Die Antwort ist Ja!
Wer unter einer Glutenunverträglichkeit leidet oder aus anderen Gründen auf Getreide, Milchprodukte und Eier verzichten muss, kennt das morgendliche Dilemma: Was bleibt da eigentlich noch übrig? Kein Brot, kein Porridge, keine Eier – puh! Aber: Es gibt so viele kreative, wohltuende und köstliche Alternativen, die nicht nur sättigen, sondern auch Freude machen.
In meiner Arbeit mit Klienten erlebe ich oft, wie entlastend es ist, wenn der Tag mit einer echten Wohlfühlmahlzeit beginnt. Und genau darum geht es hier: Gerichte, die glutenfrei, kuhmilchfrei und eifrei und trotzdem köstlich sind. Mal süß, mal herzhaft, gern auch warm.
Hier eine Sammlung von Frühstücksideen zum Ausprobieren und Genießen. Basierend auf meiner eigenen Erfahrung mit der makrobiotischen Küche – und von ayurvedischem Denken inspiriert.
Süßer Hirse-Porridge mit Zimt-Apfel
Zutaten: Hirse, Wasser oder pflanzliche Milch (z. B. Mandelmilch), Zimt oder Kardamom, geriebene Äpfel oder Birnen, Nüsse und Samen nach Wahl. Hinweis: Hirse immer gründlich waschen und am besten ein 2-3 Stunden vor dem Kochen in Wasser quellen lassen.
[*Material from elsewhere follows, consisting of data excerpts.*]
1752-0509-4-140-s5 (pvilaca/metabolicmodels): CYP Metabolism
Organism: Mus musculus
12 reactions and 10 genes.

1. Fatty acid omega-hydroxylase
   Dodecanoate (n-C12:0) + H+ + NADPH + O2 => H2O + NADP+ + Omega hydroxy dodecanoate (n-C12:0)  (cytosol)
   Genes: Cyp4a10

2. Fatty acid omega-hydroxylase
   H+ + NADPH + O2 + Tetradecanoate (n-C14:0) => H2O + NADP+ + Omega hydroxy tetradecanoate (n-C14:0)  (cytosol)
   Genes: Cyp4a10

3. Fatty acid omega-hydroxylase, EC 1.14.13.
   H+ + Hexadecanoate (n-C16:0) + NADPH + O2 => H2O + NADP+ + Omega hydroxy hexadecanoate (n-C16:0)  (cytosol)
   Genes: Cyp4a10

4. Cytochrome P450 2C18
   Antipyrene c + H+ + NADPH + 0.5 O2 => Dmantipyrine c + Methanol + NADP+  (cytosol)
   Genes: Cyp2c55

5. Cytochrome P450 2C19
   H+ + NADPH + O2 + Omeprazole c => 5homeprazole c + H2O + NADP+  (cytosol)
   Genes: Cyp2c54

6. Cytochrome P450 2C8
   H+ + NADPH + O2 + Paclitaxel => H2O + Hydroxylated taxol + NADP+  (cytosol)
   Genes: (Cyp2c66) or (Cyp2c66)

7. Cytochrome P450 2D6
   Debrisoquine c + H+ + NADPH + O2 => 4hdebrisoquine c + H2O + NADP+  (cytosol)
   Genes: Cyp2d22

8. Cytochrome P450 2E1
   4-Nitrophenol + H+ + NADPH + O2 => 2,4 dihydroxy nitrophenol + H2O + NADP+  (cytosol)
   Genes: Cyp2e1

9. Cytochrome P450 2F1
   H+ + NADPH + Naphthalene + O2 => H2O + NADP+ + Naphthalene epoxide  (cytosol)
   Genes: Cyp2f2

10. Cytochrome P450 3A4
   H+ + NADPH + Nifedipine c + O2 => H2O + Hnifedipine c + NADP+  (cytosol)
   Genes: Cyp3a41b

11. Cytochrome P450 3A5
   Aflatoxin c + H+ + NADPH + O2 => 8,9 epxoy aflatoxin B1 + H2O + NADP+  (cytosol)
   Genes: Cyp3a13

12. Cytochrome p450 4F12/4F2
   Ebastine c + H+ + NADPH + O2 => Hydroxylated ebastine + H2O + NADP+  (endoplasmic reticulum)
   Genes: Cyp4f14
87. ISC [4Fe-4S] Reduction
   Flavin adenine dinucleotide reduced + 2 H+ + IscU with two bound [2Fe-2S] clusters => Flavin adenine dinucleotide oxidized + IscU with bound [4Fe-4S] cluster  (cytosol)
   Genes: EDP14660_1 or (EDP13855_1 and EDP13903_1) or (EDP13855_1 and EDP14659_1)

88. ISC [4Fe-4S] Transfer
   4 H+ + IscU with bound [4Fe-4S] cluster => [4Fe-4S] iron-sulfur cluster + IscU scaffold protein  (cytosol)
   Genes: (EDP13855_1 and EDP13903_1) or (EDP13855_1 and EDP14659_1)

89. ISC [2Fe-2S] Transfer
   4 H+ + IscU with bound [2Fe-2S] cluster => [2Fe-2S] iron-sulfur cluster + IscU scaffold protein  (cytosol)
   Genes: (EDP13855_1 and EDP13903_1) or (EDP13855_1 and EDP14659_1)

90. 5'-deoxyadenosine nuclosidase
   5'-Deoxyadenosine + H2O => 5'-deoxyribose + Adenine  (cytosol)
   Genes: EDP16516_1

91. Ferrochelatase, EC 4.99.1.1
   Fe2+ + Protoporphyrin => 2 H+ + Protoheme  (cytosol)

92. Sirohydrochlorin ferrochelatase, EC 4.99.1.4
   Fe2+ + Sirohydrochlorin => 3 H+ + Siroheme  (cytosol)
   Genes: EDP16733_1

93. Ribosylnicotinamide kinase, EC 2.7.1.22
   ATP + N Ribosylnicotinamide C11H15N2O5 => ADP + H+ + NMN  (cytosol)
   Genes: EDP16423_1 or EDP16744_1

94. (L-seryl)adenylate synthase
   ATP + H+ + L-Serine <=> Diphosphate + L-seryl-AMP  (cytosol)
   Genes: EDP12879_1

95. O-succinylbenzoate-CoA synthase, EC 4.2.1.113
   2-Succinyl-6-hydroxy-2,4-cyclohexadiene-1-carboxylate => H2O + O-Succinylbenzoate  (cytosol)
   Genes: EDP13661_1

96. O-succinylbenzoate-CoA ligase, EC 6.2.1.26
   ATP + Coenzyme A + O-Succinylbenzoate => AMP + Diphosphate + O-Succinylbenzoyl-CoA  (cytosol)
   Genes: EDP14248_1

97. Coproporphyrinogen oxidase (O2 required), EC 1.3.3.3
   Coproporphyrinogen III + 2 H+ + O2 => 2 CO2 + 2 H2O + Protoporphyrinogen IX  (cytosol)
   Genes: EDP16763_1 or EDP18075_1

98. Protoporphyrinogen oxidase (aerobic), EC 1.3.3.4
   1.5 O2 + Protoporphyrinogen IX => 3 H2O + Protoporphyrin  (cytosol)
   Genes: EDP14455_1

99. Glutamate-1-semialdehyde aminotransferase, EC 5.4.3.8
   L-Glutamate 1-semialdehyde <=> 5-Amino-4-oxopentanoate  (cytosol)

100. Porphobilinogen synthase, EC 4.2.1.24
   2 5-Amino-4-oxopentanoate => H+ + 2 H2O + Porphobilinogen  (cytosol)

101. Hydroxymethylbilane synthase, EC 4.3.1.8
   H2O + 4 Porphobilinogen => Hydroxymethylbilane + 4 Ammonium  (cytosol)
   Genes: EDP16732_1

102. Uroporphyrinogen-III synthase, EC 4.2.1.75
   Hydroxymethylbilane => H2O + Uroporphyrinogen III  (cytosol)
   Genes: EDP16731_1

103. Uroporphyrinogen methyltransferase, EC 2.1.1.107
   2 S-Adenosyl-L-methionine + Uroporphyrinogen III => 2 S-Adenosyl-L-homocysteine + Dihydrosirohydrochlorin + H+  (cytosol)
   Genes: EDP16731_1 or EDP16733_1

104. Sirohydrochlorin dehydrogenase (NAD), EC 1.3.1.76
   Dihydrosirohydrochlorin + Nicotinamide adenine dinucleotide => H+ + Nicotinamide adenine dinucleotide - reduced + Sirohydrochlorin  (cytosol)
   Genes: EDP16733_1

105. Uroporphyrinogen decarboxylase (uroporphyrinogen III), EC 4.1.1.37
   4 H+ + Uroporphyrinogen III => 4 CO2 + Coproporphyrinogen III  (cytosol)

Süßer Quinoa-Brei mit Beeren, Nüssen & Mandelmus
Zutaten (für 1 Portion): 4 EL Quinoa, 150–200 ml Wasser (optional mit Mandelmilch gemischt), ½ reife Banane, zerdrückt (für natürliche Süße), 1 Handvoll Beeren (z. B. Heidelbeeren oder Himbeeren), 1 TL Leinsamen oder Chiasamen, 1 EL Mandelmus oder Erdnussbutter oder gehackte Walnüsse , 1 Stückchen dunkle Schokolade
Hinweis: Quinoa immer gründlich waschen (wegen der Bitterstoffe).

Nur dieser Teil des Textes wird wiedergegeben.